(Entries taken from a collection)
• • •
[Reaction sequence 9]
1. 4-Hydroxybenzoate + all-trans-Polyprenyl diphosphate => 4-Hydroxy-3-polyprenylbenzoate. all-trans-Polyprenyl diphosphate + 4-Hydroxybenzoate <=> 4-Hydroxy-3-polyprenylbenzoate + Diphosphate (R05000, EC 2.5.1.39). Catalysed by 4-hydroxybenzoate polyprenyltransferase: Coq2 (118503304).
2. 4-Hydroxy-3-polyprenylbenzoate => 3,4-Dihydroxy-5-polyprenylbenzoate. 4-Hydroxy-3-polyprenylbenzoate + 2 Reduced [2Fe-2S] ferredoxin + Oxygen + 2 H+ <=> 3,4-Dihydroxy-5-polyprenylbenzoate + 2 Oxidized [2Fe-2S] ferredoxin + H2O (R08770, EC 1.14.15.45). Catalysed by 4-hydroxy-3-polyprenylbenzoate 5-hydroxylase / 2-methoxy-6-polyprenylphenol 4-hydroxylase: Coq6 (118505296).
3. 3,4-Dihydroxy-5-polyprenylbenzoate => 3-Methoxy-4-hydroxy-5-polyprenylbenzoate. 3,4-Dihydroxy-5-polyprenylbenzoate + S-Adenosyl-L-methionine <=> 3-Methoxy-4-hydroxy-5-polyprenylbenzoate + S-Adenosyl-L-homocysteine (R08771, EC 2.1.1.114). Catalysed by polyprenyldihydroxybenzoate methyltransferase / 3-demethylubiquinol 3-O-methyltransferase: 118506042, 118506043, 118516405, 118516409.
4. 3-Methoxy-4-hydroxy-5-polyprenylbenzoate => 2-Polyprenyl-6-methoxyphenol. Reaction R08772. No gene of this genome is placed on this step.
5. 2-Polyprenyl-6-methoxyphenol => 2-Methoxy-6-all-trans-polyprenyl-1,4-benzoquinol. 2-Polyprenyl-6-methoxyphenol + 2 Reduced [2Fe-2S] ferredoxin + Oxygen + 2 H+ <=> 2-Methoxy-6-all-trans-polyprenyl-1,4-benzoquinol + 2 Oxidized [2Fe-2S] ferredoxin + H2O (R13426, EC 1.14.15.46). Catalysed by 4-hydroxy-3-polyprenylbenzoate 5-hydroxylase / 2-methoxy-6-polyprenylphenol 4-hydroxylase: Coq6.
6. 2-Methoxy-6-all-trans-polyprenyl-1,4-benzoquinol => 5-Methoxy-2-methyl-3-(all-trans-polyprenyl)benzene-1,4-diol. S-Adenosyl-L-methionine + 2-Methoxy-6-all-trans-polyprenyl-1,4-benzoquinol <=> S-Adenosyl-L-homocysteine + 5-Methoxy-2-methyl-3-(all-trans-polyprenyl)benzene-1,4-diol (R09737, EC 2.1.1.201). Catalysed by 2-methoxy-6-polyprenyl-1,4-benzoquinol methylase: Coq5 (118506006).
7. 5-Methoxy-2-methyl-3-(all-trans-polyprenyl)benzene-1,4-diol => 2-Polyprenyl-3-methyl-6-methoxy-1,4-benzoquinone. Reaction R13456. No gene of this genome is placed on this step.
8. 2-Polyprenyl-3-methyl-6-methoxy-1,4-benzoquinone => 2-Polyprenyl-3-methyl-5-hydroxy-6-methoxy-1,4-benzoquinone. 2-Polyprenyl-3-methyl-6-methoxy-1,4-benzoquinone + NADH + Oxygen <=> 2-Polyprenyl-3-methyl-5-hydroxy-6-methoxy-1,4-benzoquinone + NAD+ + H2O (R13408, EC 1.14.13.253). Catalysed by 3-demethoxyubiquinone 3-hydroxylase (NADH): Coq7 (118505416), 118514401.
9. 2-Polyprenyl-3-methyl-5-hydroxy-6-methoxy-1,4-benzoquinone => Ubiquinone. 2-Polyprenyl-3-methyl-5-hydroxy-6-methoxy-1,4-benzoquinone + S-Adenosyl-L-methionine <=> Ubiquinone + S-Adenosyl-L-homocysteine (R08781, EC 2.1.1.64). Catalysed by polyprenyldihydroxybenzoate methyltransferase / 3-demethylubiquinol 3-O-methyltransferase: 118506042, 118506043, 118516405, 118516409.

[Reaction sequence 10]
1. D-Glucose 1-phosphate => UDP-glucose. UTP + D-Glucose 1-phosphate <=> Diphosphate + UDP-glucose (R00289, EC 2.7.7.9). Catalysed by UTP--glucose-1-phosphate uridylyltransferase: UGP (118504743).
2. UDP-glucose => UDP-glucuronate. UDP-glucose + H2O + 2 NAD+ <=> UDP-glucuronate + 2 NADH + 2 H+ (R00286, EC 1.1.1.22). Catalysed by UDPglucose 6-dehydrogenase: sgl (118509910).
3. UDP-glucuronate => beta-D-Glucuronoside. UDP-glucuronate + ROH <=> UDP + beta-D-Glucuronoside (R01383, EC 2.4.1.17). Catalysed by glucuronosyltransferase: 118504919, 118504920, 118506220, 118508475, 118509094, 118511553, 118512083, 118513159, 118513160, 118513162, 118513274, 118513862, 118514079, 118514082, 118514446, 118514655, 118516915, 118517662.
4. beta-D-Glucuronoside => D-Glucuronate. H2O + beta-D-Glucuronoside <=> D-Glucuronate + Alcohol (R01478, EC 3.2.1.31). Catalysed by beta-glucuronidase: 118505272, 118517218.
5. D-Glucuronate => L-Gulonate. L-Gulonate + NADP+ <=> D-Glucuronate + NADPH + H+ (R01481, EC 1.1.1.2). Catalysed by alcohol dehydrogenase (NADP+): 118506788.
6. L-Gulonate => L-Gulono-1,4-lactone. L-Gulono-1,4-lactone + H2O <=> L-Gulonate (R02933, EC 3.1.1.17). Catalysed by gluconolactonase: 118505230.
7. L-Gulono-1,4-lactone => Ascorbate. Reaction R03184 then R00647 or R10053. No gene of this genome is placed on this step.

[Reaction sequence 11]
1. L-Glutamine => Carbamoyl phosphate. 2 ATP + L-Glutamine + HCO3- + H2O <=> 2 ADP + Orthophosphate + L-Glutamate + Carbamoyl phosphate (R00575, EC 6.3.5.5). Catalysed by carbamoyl-phosphate synthase / aspartate carbamoyltransferase / dihydroorotase: rudimentary (118504021).
2. Carbamoyl phosphate => N-Carbamoyl-L-aspartate. Carbamoyl phosphate + L-Aspartate <=> Orthophosphate + N-Carbamoyl-L-aspartate (R01397, EC 2.1.3.2). Catalysed by carbamoyl-phosphate synthase / aspartate carbamoyltransferase / dihydroorotase: rudimentary.
3. N-Carbamoyl-L-aspartate => (S)-Dihydroorotate. (S)-Dihydroorotate + H2O <=> N-Carbamoyl-L-aspartate (R01993, EC 3.5.2.3). Catalysed by carbamoyl-phosphate synthase / aspartate carbamoyltransferase / dihydroorotase: rudimentary.
4. (S)-Dihydroorotate => Orotate. (S)-Dihydroorotate + Quinone <=> Orotate + Hydroquinone (R01868, EC 1.3.5.2). Catalysed by dihydroorotate dehydrogenase: Dhod (118505534).
5. Orotate + 5-Phospho-alpha-D-ribose 1-diphosphate => Orotidine 5'-phosphate. Orotidine 5'-phosphate + Diphosphate <=> Orotate + 5-Phospho-alpha-D-ribose 1-diphosphate (R01870, EC 2.4.2.10). Catalysed by uridine monophosphate synthetase: 118502990, 118508098.
6. Orotidine 5'-phosphate => UMP. Orotidine 5'-phosphate <=> UMP + CO2 (R00965, EC 4.1.1.23). Catalysed by uridine monophosphate synthetase: 118502990, 118508098.

[Reaction sequence 12]
1. L-Glutamyl-tRNA(Glu) => (S)-4-Amino-5-oxopentanoate. Reaction R04109. No gene of this genome is placed on this step.
2. (S)-4-Amino-5-oxopentanoate => 5-Aminolevulinate. Reaction R02272. No gene of this genome is placed on this step.
3. 5-Aminolevulinate => Porphobilinogen. Reaction R00036 (118507204), as in step 2 of reaction sequence 1.
4. Porphobilinogen => Hydroxymethylbilane. Reaction R00084 (l(3)02640), as in step 3 of reaction sequence 1.
5. Hydroxymethylbilane => Uroporphyrinogen III. Reaction R03165 (118513791, 118517115), as in step 4 of reaction sequence 1.
6. Uroporphyrinogen III => Coproporphyrinogen III. Reaction R03197 (Urod), as in step 5 of reaction sequence 1.
7. Coproporphyrinogen III => Coproporphyrin III. Coproporphyrinogen III + 3 Oxygen <=> Coproporphyrin III + 3 Hydrogen peroxide (R04178, EC 1.3.3.15). Catalysed by protoporphyrinogen/coproporphyrinogen III oxidase: Ppox.
8. Coproporphyrin III => Fe-coproporphyrin III. Fe-coproporphyrin III + 2 H+ <=> Coproporphyrin III + Fe2+ (R11329, EC 4.99.1.9). Catalysed by protoporphyrin/coproporphyrin ferrochelatase: FeCH.
9. Fe-coproporphyrin III => Heme. Reaction R11522. No gene of this genome is placed on this step.

[Reaction sequence 13]
1. L-Tryptophan => L-Formylkynurenine. L-Tryptophan + Oxygen <=> L-Formylkynurenine (R00678, EC 1.13.11.11). Catalysed by tryptophan 2,3-dioxygenase: vermilion (118505079).
2. L-Formylkynurenine => L-Kynurenine. L-Formylkynurenine + H2O <=> Formate + L-Kynurenine (R01959, EC 3.5.1.9). Catalysed by arylformamidase: 118510774.
3. L-Kynurenine => 3-Hydroxy-L-kynurenine. L-Kynurenine + Oxygen + NADPH + H+ <=> 3-Hydroxy-L-kynurenine + NADP+ + H2O (R01960, EC 1.14.13.9). Catalysed by kynurenine 3-monooxygenase: cn (118513077).
4. 3-Hydroxy-L-kynurenine => 3-Hydroxyanthranilate. Reaction R02668. No gene of this genome is placed on this step.
5. 3-Hydroxyanthranilate => 2-Amino-3-carboxymuconate semialdehyde. Reaction R02665. No gene of this genome is placed on this step.
6. 2-Amino-3-carboxymuconate semialdehyde => Quinolinate. Quinolinate + H2O <=> 2-Amino-3-carboxymuconate semialdehyde (R04293). Non-enzymatic.
7. Quinolinate => Nicotinate D-ribonucleotide. Reaction R03348. No gene of this genome is placed on this step.
8. Nicotinate D-ribonucleotide => Deamino-NAD+. ATP + Nicotinate D-ribonucleotide <=> Diphosphate + Deamino-NAD+ (R03005, EC 2.7.7.1, 2.7.7.18). Catalysed by nicotinamide mononucleotide adenylyltransferase: Nmnat (118510661).
9. Deamino-NAD+ => NAD+. ATP + Deamino-NAD+ + L-Glutamine + H2O <=> AMP + Diphosphate + NAD+ + L-Glutamate (R00257, EC 6.3.5.1). Catalysed by NAD+ synthase (glutamine-hydrolysing): Nadsyn (118505287).

[Reaction sequence 14]
1. Octanoyl-[acp] => [Lipoyl-carrier protein E2]-N6-octanoyl-L-lysine. Octanoyl-[acp] + Lipoyl-carrier protein E2 <=> [Lipoyl-carrier protein E2]-N6-octanoyl-L-lysine + Acyl-carrier protein (R12427, EC 2.3.1.181). Catalysed by lipoyltransferase 1: Lipt1.
2. [Lipoyl-carrier protein E2]-N6-octanoyl-L-lysine => Enzyme N6-(dihydrolipoyl)lysine. [Lipoyl-carrier protein E2]-N6-octanoyl-L-lysine + [Fe-S] cluster scaffold protein carrying a [4Fe-4S]2+ cluster + 2 S-Adenosyl-L-methionine + 2 Reduced [2Fe-2S] ferredoxin + 8 H+ <=> Enzyme N6-(dihydrolipoyl)lysine + [Fe-S] cluster scaffold protein + 2 Hydrogen sulfide + 4 Fe2+ + 2 L-Methionine + 2 5'-Deoxyadenosine + 2 Oxidized [2Fe-2S] ferredoxin (R12423, EC 2.8.1.8). Catalysed by lipoyl synthase: 118506083, 118516530.
3. From the substrate of step 1: Octanoyl-[acp] => [Glycine cleavage system H]-N6-octanoyl-L-lysine. Reaction R12428 (Lipt2), as in step 1 of reaction sequence 7.
4. [Glycine cleavage system H]-N6-octanoyl-L-lysine => Dihydrolipoylprotein. Reaction R12424 (118506083, 118516530), as in step 2 of reaction sequence 7.
Nitrogen metabolism in Octadecabacter temperatus
Subsystem of KBase model GCF_001187845.1, a genome-scale metabolic model of Octadecabacter temperatus. It holds 5 reactions and 4 genes.
The model file names no subsystems; reactions are grouped by the subsystem or pathway that their identifiers have in BiGG, VMH, KEGG or MetaCyc.

1. ammonium-hydroxide:NADP+ oxidoreductase, EC 1.6.6.-, 1.7.1.15, 1.7.1.4
   3 NADH + 5 H+ + Nitrite → 2 H2O + 3 NAD + NH3  (cytosol)
   Genes: OSB_RS07240 and OSB_RS07245 and OSB_RS07250

2. nitric oxide, NAD(P)H2:oxygen oxidoreductase, EC 1.14.12.17
   NADH + 2 O2 + 2 NO ⇌ NAD + H+ + 2 Nitrate  (cytosol)
   Genes: OSB_RS07815

3. nitric oxide, NADPH2:oxygen oxidoreductase, EC 1.14.12.17
   NADPH + 2 O2 + 2 NO ⇌ NADP + H+ + 2 Nitrate  (cytosol)
   Genes: OSB_RS07815

4. Nitrite reductase (NAD(P)H), EC 1.7.1.4
   3 NADPH + 5 H+ + Nitrite → 2 H2O + 3 NADP + NH3  (cytosol)
   Genes: OSB_RS07240 or OSB_RS07245

5. carbonate hydro-lyase (carbon-dioxide-forming), EC 4.2.1.1
   H2O + CO2 → H+ + H2CO3  (cytosol)

Genes: OSB_RS07240, OSB_RS07245, OSB_RS07250, OSB_RS07815
  Deoxyadenosine <=> Deoxyinosine. Deoxyadenosine + H2O <=> Deoxyinosine + Ammonia (R02556, EC 3.5.4.4). Catalysed by adenosine deaminase: DVA44_13520.
  Deoxyadenosine <=> Adenine. Deoxyadenosine + Orthophosphate <=> Adenine + 2-Deoxy-D-ribose 1-phosphate (R02557, EC 2.4.2.1). Catalysed by purine-nucleoside phosphorylase: deoD.
  ATP <=> dATP. ATP + Formate <=> dATP + CO2 + H2O (R11634, EC 1.1.98.6). Catalysed by ribonucleoside-triphosphate reductase (formate): DVA44_21365.
  Methanesulfonic acid <=> Sulfite. Methanesulfonic acid + Reduced FMN + Oxygen <=> FMN + Sulfite + H2O + Formaldehyde (R10206, EC 1.14.14.34, 1.14.14.5). Catalysed by FMN reductase: DVA44_15855; alkanesulfonate monooxygenase: ssuD (DVA44_15865).
  Dimethyl sulfide <=> Dimethyl sulfoxide. Dimethyl sulfide + Menaquinone + H2O <=> Dimethyl sulfoxide + Menaquinol (R09501, EC 1.8.5.3). Catalysed by anaerobic dimethyl sulfoxide reductase subunit A: DVA44_16085; anaerobic dimethyl sulfoxide reductase subunit B: dmsB (DVA44_16080); anaerobic dimethyl sulfoxide reductase subunit C: DVA44_16075.
  L-Methionine <=> L-Methionine S-oxide. L-Methionine + Thioredoxin disulfide + H2O <=> L-Methionine S-oxide + Thioredoxin (R02025, EC 1.8.4.14). Catalysed by L-methionine (R)-S-oxide reductase: DVA44_09330.
  Cob(I)yrinate a,c diamide <=> Adenosyl cobyrinate a,c diamide. Cob(I)yrinate a,c diamide + ATP <=> Adenosyl cobyrinate a,c diamide + Triphosphate (R05220, EC 2.5.1.17). Catalysed by cob(I)alamin adenosyltransferase: cobO.
Cardiolipin Biosynthesis CL(10:0/15:1(11Z)/20:1(13Z)/27:1(9Z)) (PW005010)

Organism: Saccharomyces cerevisiae S288C
Source: YMDB

Reactions of these enzymes among the pathway's metabolites:
1. PA(10:0/15:1(11Z)) + Hydrogen Ion + Cytidine triphosphate => Pyrophosphate + CDP-DG(10:0/15:1(11Z)); enzyme: Phosphatidate cytidylyltransferase (CDS1), Phosphatidate cytidylyltransferase, mitochondrial (TAM41)
2. CDP-DG(10:0/15:1(11Z)) + Glycerol 3-phosphate => PGP(16:0/16:0) + Hydrogen Ion + Cytidine monophosphate; enzyme: CDP-diacylglycerol--glycerol-3-phosphate 3-phosphatidyltransferase (PGS1)
3. PGP(16:0/16:0) + water => phosphate + PG(16:0/16:0); enzyme: Phosphatidylglycerophosphatase GEP4, mitochondrial (GEP4)
4. PG(16:0/16:0) + CDP-DG(20:1(13Z)/27:1(9Z)) => Cytidine monophosphate + Hydrogen Ion + CL(10:0/15:1(11Z)/20:1(13Z)/27:1(9Z)); enzyme: Cardiolipin synthase (CRD1)
5. CL(10:0/15:1(11Z)/20:1(13Z)/27:1(9Z)) => 1-MLCL(0:0/16:0/16:0/16:0); enzyme: Cld1p (N1P9W4)
6. 2-MLCL(16:0/16:0/16:0/0:0) => CL(10:0/15:1(11Z)/20:1(13Z)/27:1(9Z)); enzyme: Taz1p (N1NWI7)

Proteins:
Probable 1-acyl-sn-glycerol-3-phosphate acyltransferase (SLC1, YDL052C, P33333); Glycerol-3-phosphate O-acyltransferase 1 (GPT1, YBL011W, P32784); Glycerol-3-phosphate O-acyltransferase 2 (GPT2, YKR067W, P36148); Lysophospholipid acyltransferase (ALE1, YOR175C, Q08548); CDP-diacylglycerol--glycerol-3-phosphate 3-phosphatidyltransferase (PGS1, YCL004W, P25578); Phosphatidate cytidylyltransferase (CDS1, YBR029C, P38221); Cardiolipin synthase (CRD1, YDL142C, Q07560); Lipase 5 (TGL5, YOR081C, Q12043); Lipase 4 (TGL4, YKR089C, P36165); Phosphatidylglycerophosphatase GEP4, mitochondrial (GEP4, YHR100C, P38812); Taz1p (N1NWI7); Cld1p (N1P9W4); Mitochondrial distribution and morphology protein 35 (MDM35, YKL053C-A, O60200); Mitochondrial distribution and morphology protein 10 (MDM10, YAL010C, P18409); Maintenance of mitochondrial morphology protein 1 (MMM1, YLL006W, P41800); Mitochondrial distribution and morphology protein 34 (MDM34, YGL219C, P53083); Phosphatidate cytidylyltransferase, mitochondrial (TAM41, YGR046W, P53230); Protein UPS1, mitochondrial (UPS1, YLR193C, Q05776); Lysophosphatidic acid:oleoyl-CoA acyltransferase 1 (LOA1, YPR139C, Q06508); Mitochondrial distribution and morphology protein 12 (MDM12, YOL009C, Q92328)

Metabolites:
Coenzyme A; Glycerol 3-phosphate; Pyrophosphate; LPA(16:0/0:0); Cytidine triphosphate; Palmityl-CoA; Dihydroxyacetone phosphate; Cytidine monophosphate; NADPH; NADP; hexadec-2-enoyl-CoA; palmitoyl-CoA; hydron; water; phosphate; PA(16:0/16:1(9Z)); CL(10:0/15:1(11Z)/20:1(13Z)/27:1(9Z)); 1-MLCL(0:0/16:0/16:0/16:0); 2-MLCL(16:0/16:0/16:0/0:0); CDP-DG(10:0/15:1(11Z)); CDP-DG(20:1(13Z)/27:1(9Z)); PA(10:0/15:1(11Z)); PGP(16:0/16:0); PG(16:0/16:0); Glycerone phosphate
• • •
What to do = Beginning with the very first line of the records above, please retype each line through the one that has "1. 4-Hydroxybenzoate +", and add nothing.

Answer space =
[Reaction sequence 9]
1. 4-Hydroxybenzoate + all-trans-Polyprenyl diphosphate => 4-Hydroxy-3-polyprenylbenzoate. all-trans-Polyprenyl diphosphate + 4-Hydroxybenzoate <=> 4-Hydroxy-3-polyprenylbenzoate + Diphosphate (R05000, EC 2.5.1.39). Catalysed by 4-hydroxybenzoate polyprenyltransferase: Coq2 (118503304).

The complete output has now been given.